Task objective ▸
Only lines with the string "Pyruvate" are wanted. Pull them out of the data.

Stored records
CLEC7A: predicted functional interactions
Reactome functional interaction network. Organism: Homo sapiens.

- CLEC7A has a predicted functional interaction (classifier score) with FCGR1A (0.88), MARCHF1 (0.89).
- ATP [cytosol] + H2O [cytosol] + Phosphatidylglycerophosphate (ditetradec-7-enoyl, n-C14:1) [cytosol] => ADP [cytosol] + H+ [cytosol] + Phosphate [cytosol] + Phosphatidylglycerophosphate (ditetradec-7-enoyl, n-C14:1) [periplasm]. Phosphatidylglycerophosphate transport via ABC system (n-C14:1, periplasm), encoded by WP_014869327.1 or WP_048383427.1.
- ATP [cytosol] + H2O [cytosol] + Phosphatidylglycerophosphate (dihexadecanoyl, n-C16:0) [cytosol] => ADP [cytosol] + H+ [cytosol] + Phosphate [cytosol] + Phosphatidylglycerophosphate (dihexadecanoyl, n-C16:0) [periplasm]. Phosphatidylglycerophosphate transport via ABC system (n-C16:0, periplasm), encoded by WP_014869327.1 or WP_048383427.1 or WP_048389003.1.
- ATP [cytosol] + H2O [cytosol] + Phosphatidylglycerophosphate (dihexadec-9-enoyl, n-C16:1) [cytosol] => ADP [cytosol] + H+ [cytosol] + Phosphate [cytosol] + Phosphatidylglycerophosphate (dihexadec-9-enoyl, n-C16:1) [periplasm]. Phosphatidylglycerophosphate transport via ABC system (n-C16:1, periplasm), encoded by WP_014869327.1 or WP_048383427.1 or WP_048389003.1.
- ATP [cytosol] + H2O [cytosol] + Phosphatidylglycerophosphate (dioctadecanoyl, n-C18:0) [cytosol] => ADP [cytosol] + H+ [cytosol] + Phosphate [cytosol] + Phosphatidylglycerophosphate (dioctadecanoyl, n-C18:0) [periplasm]. Phosphatidylglycerophosphate transport via ABC system (n-C18:0, periplasm), encoded by WP_014869327.1 or WP_048383427.1 or WP_048389003.1.
- ATP [cytosol] + H2O [cytosol] + Phosphatidylglycerophosphate (dioctadec-11-enoyl, n-C18:1) [cytosol] => ADP [cytosol] + H+ [cytosol] + Phosphate [cytosol] + Phosphatidylglycerophosphate (dioctadec-11-enoyl, n-C18:1) [periplasm]. Phosphatidylglycerophosphate transport via ABC system (n-C18:1, periplasm), encoded by WP_014869327.1 or WP_048383427.1 or WP_048389003.1.
- H+ [periplasm] + L-Phenylalanine [periplasm] <=> H+ [cytosol] + L-Phenylalanine [cytosol]. L-phenylalanine reversible transport via proton symport (periplasm), encoded by WP_048387823.1.
- Sodium [periplasm] + (R)-Pantothenate [periplasm] => Sodium [cytosol] + (R)-Pantothenate [cytosol]. Pantothenate sodium symporter (periplasm), encoded by WP_048383869.1.
- H+ [periplasm] + Propionate (n-C3:0) [periplasm] => H+ [cytosol] + Propionate (n-C3:0) [cytosol]. H+/Propionate symporter (periplasm), encoded by WP_048384825.1.
- Sodium [periplasm] + Propionate (n-C3:0) [periplasm] => Sodium [cytosol] + Propionate (n-C3:0) [cytosol]. Na+/Propionate symporter (periplasm), encoded by WP_048384825.1.
- H+ [periplasm] + 1-Propanol [periplasm] => H+ [cytosol] + 1-Propanol [cytosol]. Propanol transport in via proton symport (periplasm), no gene assigned.
- H+ [periplasm] + Phenylpropanoate [periplasm] <=> H+ [cytosol] + Phenylpropanoate [cytosol]. 3-phenylpropionate transport via proton symport, reversible (periplasm), encoded by WP_048385829.1.
- ATP [cytosol] + H2O [cytosol] + L-Proline [periplasm] => ADP [cytosol] + H+ [cytosol] + Phosphate [cytosol] + L-Proline [cytosol]. L-proline transport via ABC system (periplasm), encoded by (WP_048386651.1 and WP_048387239.1) or (WP_014870895.1 and WP_048385068.1 and WP_048385069.1) or (WP_048385526.1 and WP_048385528.1 and WP_084708311.1 and WP_084708312.1).
- ATP [cytosol] + H2O [cytosol] + L-Prolinylglycine [periplasm] => ADP [cytosol] + H+ [cytosol] + Phosphate [cytosol] + L-Prolinylglycine [cytosol]. L-Prolinylglycine (Pro-Gly) transport via ABC system (periplasm), encoded by (WP_014869730.1 and WP_048384190.1 and WP_048384193.1 and WP_048384194.1 and WP_048386448.1) or (WP_014869730.1 and WP_048384190.1 and WP_048384193.1 and WP_048386448.1 and WP_048388792.1) or (WP_014869779.1 and WP_048384190.1 and WP_048384193.1 and WP_048386448.1 and WP_048388792.1).
- ATP [cytosol] + H2O [cytosol] + Putrescine [periplasm] => ADP [cytosol] + H+ [cytosol] + Phosphate [cytosol] + Putrescine [cytosol]. Putrescine transport via ABC system (periplasm) (EC 3.6.3.31), encoded by WP_048387846.1 or (WP_041635026.1 and WP_048383998.1 and WP_048384001.1 and WP_048384006.1) or (WP_048383839.1 and WP_048383840.1 and WP_048383841.1 and WP_048383842.1).
- Pyridoxamine [periplasm] => Pyridoxamine [cytosol]. Pyridoxamine import, no gene assigned.
- Pyridoxine [periplasm] => Pyridoxine [cytosol]. Pyridoxine import, no gene assigned.
- Sodium [periplasm] + Pyruvate [periplasm] => Sodium [cytosol] + Pyruvate [cytosol]. Pyruvate transport via sodium symport, encoded by WP_048384825.1.
- ATP [cytosol] + H2O [cytosol] + D-Ribose [periplasm] => ADP [cytosol] + H+ [cytosol] + Phosphate [cytosol] + D-Ribose [cytosol]. D-ribose transport via ABC system (periplasm) (EC 3.6.3.17), encoded by WP_048385651.1.
- Sodium [periplasm] + L-Serine [periplasm] => Sodium [cytosol] + L-Serine [cytosol]. L-serine via sodium symport (periplasm), encoded by WP_048387621.1.
- ATP [cytosol] + H2O [cytosol] + Spermidine [periplasm] => ADP [cytosol] + H+ [cytosol] + Phosphate [cytosol] + Spermidine [cytosol]. Spermidine transport via ABC system (periplasm) (EC 3.6.3.31), encoded by WP_048383839.1 and WP_048383840.1 and WP_048383841.1 and WP_048383842.1.
- Phosphoenolpyruvate [cytosol] + Sucrose [periplasm] => Pyruvate [cytosol] + Sucrose 6-phosphate [cytosol]. Sucrose transport via PEP:Pyr  (periplasm), no gene assigned.
- ATP [cytosol] + H2O [cytosol] + Taurine [periplasm] => ADP [cytosol] + H+ [cytosol] + Phosphate [cytosol] + Taurine [cytosol]. Taurine transport via ABC system (periplasm) (EC 3.6.3.36), encoded by (WP_014872542.1 and WP_014872543.1 and WP_048387600.1) or (WP_014872542.1 and WP_048387592.1 and WP_048387600.1) or (WP_014872542.1 and WP_048387592.1 and WP_048387618.1).
- ATP [cytosol] + H2O [cytosol] + Thiamin [periplasm] => ADP [cytosol] + H+ [cytosol] + Phosphate [cytosol] + Thiamin [cytosol]. Thiamine transport via ABC system (periplasm), encoded by WP_048385368.1 and WP_048385370.1 and WP_084708403.1.
- Toluene [periplasm] <=> Toluene [cytosol]. Toluene transport via diffusion, no gene assigned.
- H+ [periplasm] + L-Tryptophan [periplasm] <=> H+ [cytosol] + L-Tryptophan [cytosol]. L-tryptophan reversible transport via proton symport (periplasm), encoded by WP_048387823.1.
- H+ [periplasm] + L-Tyrosine [periplasm] <=> H+ [cytosol] + L-Tyrosine [cytosol]. L-tyrosine reversible transport via proton symport (periplasm), encoded by WP_048387823.1.
- ATP [cytosol] + H2O [cytosol] + L-Valine [periplasm] => ADP [cytosol] + H+ [cytosol] + Phosphate [cytosol] + L-Valine [cytosol]. L-valine transport via ABC system (periplasm), encoded by (WP_048385526.1 and WP_048385528.1 and WP_084708311.1 and WP_084708312.1) or (WP_014872608.1 and WP_048383760.1 and WP_048387716.1 and WP_048387718.1 and WP_048387722.1) or (WP_014872608.1 and WP_048387716.1 and WP_048387718.1 and WP_048387720.1 and WP_048387722.1) or (WP_048387693.1 and WP_048387694.1 and WP_048387696.1 and WP_048387698.1 and WP_084708418.1).
- H+ [periplasm] + Xanthosine [periplasm] <=> H+ [cytosol] + Xanthosine [cytosol]. Xanthosine transport via proton symport (periplasm), no gene assigned.
- Zinc [cytosol] + H+ [periplasm] + Potassium [periplasm] => H+ [cytosol] + Potassium [cytosol] + Zinc [periplasm]. Zinc transport out via antiport (periplasm), encoded by WP_048384966.1 and WP_048388544.1 and WP_048388832.1 and WP_053076145.1.
- ATP [cytosol] + H2O [cytosol] + L-Arginine [periplasm] => ADP [cytosol] + L-Arginine [cytosol] + H+ [cytosol] + Phosphate [cytosol]. L-arginine transport via ABC system (periplasm) (EC 3.6.3.21), encoded by (WP_048385965.1 and WP_048387077.1) or (WP_048385526.1 and WP_048385528.1 and WP_084708311.1 and WP_084708312.1).
- L-Arginine [cytosol] + H+ [periplasm] => H+ [cytosol] + L-Arginine [periplasm]. L-arginine transport out via proton antiport (cytoplasm to periplasm), encoded by WP_048386529.1.
- H+ [periplasm] + Arsenate [periplasm] <=> Arsenate [cytosol] + H+ [cytosol]. Arsenate reversible transport via symport (periplasm), no gene assigned.
- Arsenate [cytosol] + Sodium [periplasm] => Sodium [cytosol] + Arsenate [periplasm]. Arsenate transporter via sodium antiport (periplasm), encoded by WP_048385561.1.
- ATP [cytosol] + L-Cysteine [cytosol] + H2O [cytosol] => ADP [cytosol] + H+ [cytosol] + Phosphate [cytosol] + L-Cysteine [periplasm]. L-cysteine export via ABC system (cytoplasm to periplasm) (EC 3.6.3.21), encoded by WP_048385692.1 and WP_048385694.1.
- ATP [cytosol] + H2O [cytosol] + L-Cysteine [periplasm] => ADP [cytosol] + L-Cysteine [cytosol] + H+ [cytosol] + Phosphate [cytosol]. L-cysteine uptake via ABC system (periplasm) (EC 3.6.3.21), encoded by WP_048386388.1 and WP_048386390.1 and WP_048386392.1.
- L-Cysteine [cytosol] => L-Cysteine [periplasm]. L-cysteine export via facilitated transport, encoded by WP_048387219.1 or WP_048388778.1.
- H+ [periplasm] + D Arabinose [periplasm] => H+ [cytosol] + D Arabinose [cytosol]. D-arabinose transport via proton symport (periplasm), encoded by WP_048384881.1.
- H+ [periplasm] + D Arabinose [cytosol] => H+ [cytosol] + D Arabinose [periplasm]. D-arabinose transport via proton antiport (periplasm), no gene assigned.
- ATP [cytosol] + Reduced glutathione [cytosol] + H2O [cytosol] => ADP [cytosol] + H+ [cytosol] + Phosphate [cytosol] + Reduced glutathione [periplasm]. Glutathione export via ABC system (cytoplasm to periplasm), encoded by WP_048385692.1 and WP_048385694.1.
- ATP [cytosol] + H2O [cytosol] + Reduced glutathione [periplasm] => ADP [cytosol] + Reduced glutathione [cytosol] + H+ [cytosol] + Phosphate [cytosol]. Reduced glutathione via ABC system (periplasm), encoded by (WP_014869730.1 and WP_048384032.1 and WP_048384036.1 and WP_048388570.1) or (WP_014869730.1 and WP_048384036.1 and WP_048386448.1 and WP_048388570.1).
- ATP [cytosol] + H2O [cytosol] + L-Lysine [periplasm] => ADP [cytosol] + H+ [cytosol] + L-Lysine [cytosol] + Phosphate [cytosol]. L-lysine transport via ABC system (periplasm) (EC 3.6.3.21), encoded by WP_048385965.1 and WP_048387077.1.
- L-Lysine [cytosol] + H+ [periplasm] => H+ [cytosol] + L-Lysine [periplasm]. L-lysine transport out via proton antiport (cytoplasm to periplasm), encoded by WP_048386529.1.
- ATP [cytosol] + H2O [cytosol] + L-Threonine [periplasm] => ADP [cytosol] + H+ [cytosol] + Phosphate [cytosol] + L-Threonine [cytosol]. L-threonine transport via ABC system (periplasm), encoded by (WP_014872608.1 and WP_048383760.1 and WP_048387716.1 and WP_048387718.1 and WP_048387722.1) or (WP_014872608.1 and WP_048387716.1 and WP_048387718.1 and WP_048387720.1 and WP_048387722.1).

Solution to this exercise ▸
- Sodium [periplasm] + Pyruvate [periplasm] => Sodium [cytosol] + Pyruvate [cytosol]. Pyruvate transport via sodium symport, encoded by WP_048384825.1.
- Phosphoenolpyruvate [cytosol] + Sucrose [periplasm] => Pyruvate [cytosol] + Sucrose 6-phosphate [cytosol]. Sucrose transport via PEP:Pyr  (periplasm), no gene assigned.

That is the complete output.